### Data extract:
- 3-Sulfocatechol <=> 2-Hydroxymuconate. 3-Sulfocatechol + Oxygen + H2O <=> 2-Hydroxymuconate + Sulfite (R07795, EC 1.13.11.2). Catalysed by catechol 2,3-dioxygenase: AXF14_02370.
- 3-Vinylcatechol <=> 2-Hydroxy-6-oxoocta-2,4,7-trienoate. 3-Vinylcatechol + Oxygen <=> 2-Hydroxy-6-oxoocta-2,4,7-trienoate (R05404, EC 1.13.11.2). Catalysed by catechol 2,3-dioxygenase: AXF14_02370.
- Phenylpropanoate <=> cis-3-(Carboxy-ethyl)-3,5-cyclo-hexadiene-1,2-diol. Phenylpropanoate + Oxygen + NADH + H+ <=> cis-3-(Carboxy-ethyl)-3,5-cyclo-hexadiene-1,2-diol + NAD+ (R06782, EC 1.14.12.19). Catalysed by 3-phenylpropionate/trans-cinnamate dioxygenase ferredoxin reductase component: AXF14_00595.
- 4-Chlorocatechol <=> 5-Chloro-2-hydroxymuconic semialdehyde. 4-Chlorocatechol + Oxygen <=> 5-Chloro-2-hydroxymuconic semialdehyde (R05406, EC 1.13.11.2). Catalysed by catechol 2,3-dioxygenase: AXF14_02370.
- 2-Phenylacetamide <=> Phenylacetic acid. 2-Phenylacetamide + H2O <=> Phenylacetic acid + Ammonia (R02540, EC 3.5.1.4). Catalysed by amidase: AXF14_09145.
- Benzamide <=> Benzoate. Benzamide + H2O <=> Benzoate + Ammonia (R05590, EC 3.5.1.4). Catalysed by amidase: AXF14_09145.
- scyllo-Inositol <=> 2,4,6/3,5-Pentahydroxycyclohexanone. scyllo-Inositol + NADP+ <=> 2,4,6/3,5-Pentahydroxycyclohexanone + NADPH + H+ (R09954, EC 1.1.1.-). Catalysed by scyllo-inositol 2-dehydrogenase (NADP+): AXF14_08095.
- Methanesulfonic acid <=> Sulfite. Methanesulfonic acid + Reduced FMN + Oxygen <=> FMN + Sulfite + H2O + Formaldehyde (R10206, EC 1.14.14.34, 1.14.14.5). Catalysed by FMN reductase: AXF14_01085.

Other genes on the map:
- AXF14_12445: fucose isomerase [K02431; EC 5.1.3.29]

Name of this pathway: Microbial metabolism in diverse environments - Actinomyces radicidentis
KEGG pathway ard01120
Class: Pathway map

Modules complete in this genome:
- Pentose phosphate pathway, oxidative phase, glucose-6P => ribulose-5P (M00006)
- Dissimilatory nitrate reduction, nitrate => ammonia (M00530)
- Phosphate acetyltransferase-acetate kinase pathway, acetyl-CoA => acetate (M00579)
Gut microbiome atlas model msp_0087: Lipopolysaccharide biosynthesis
Organism: Lachnospira pectinoschiza (metagenomic species pangenome msp_0087)
8 reactions.
The model file names no subsystems; reactions are grouped by the subsystem or pathway that their identifiers have in BiGG, VMH, KEGG or MetaCyc.

- H2O + 3-Deoxy-D-manno-octulosonate8-phosphate → Phosphate + H+ + KDO in the cytosol. 3-Deoxy-D-manno-octulosonate-8-phosphate 8-phosphohydrolase (EC 3.1.3.45), no gene assigned.
- CTP + KDO → PPi + CMP-KDO in the cytosol. CTP:3-deoxy-D-manno-octulosonate cytidylyltransferase (EC 2.7.7.38), no gene assigned.
- H2O + UDP-3-O-(beta-hydroxymyristoyl)-N-acetylglucosamine → Acetate + UDP-3-O-(beta-hydroxymyristoyl)-D-glucosamine in the cytosol. UDP-3-O-acetylglucosamine deacetylase (EC 3.5.1.-), no gene assigned.
- ATP + Lipid A disaccharide → ADP + Lipid IV(A) in the cytosol. ATP:2,3,2',3'-tetrakis(3-hydroxytetradecanoyl)-D-glucosaminyl-beta- (EC 2.7.1.130), no gene assigned.
- ADP-D-glycero-D-manno-heptose ⇌ ADP-L-glycero-D-manno-heptose in the cytosol. ADP-D-glycero-D-manno-heptose 6-epimerase (EC 5.1.3.20), no gene assigned.
- Sedoheptulose7-phosphate ⇌ D-Glycero-D-manno-heptose7-phosphate in the cytosol. sedoheptulose 7-phosphate isomerase (EC 5.-.-.-), no gene assigned.
- H2O + D-Glycero-D-manno-heptose1-7-bisphosphate → Phosphate + H+ + D-Glycero-D-manno-heptose1-phosphate in the cytosol. D-glycero-D-manno-heptose 1,7-bisphosphate phosphatase (EC 3.1.-.-), no gene assigned.
- kdo2-lipid iva + Dodecanoyl-ACP → Lauroyl-KDO2-lipid IV(A) + ACP in the cytosol. Endotoxin Synthesis (lauroyl transferase) (EC 2.3.1.-), no gene assigned.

### Work to complete:
Using the data above, tally each line that contains "model". Write only the total.

### Solution to the exercise:
2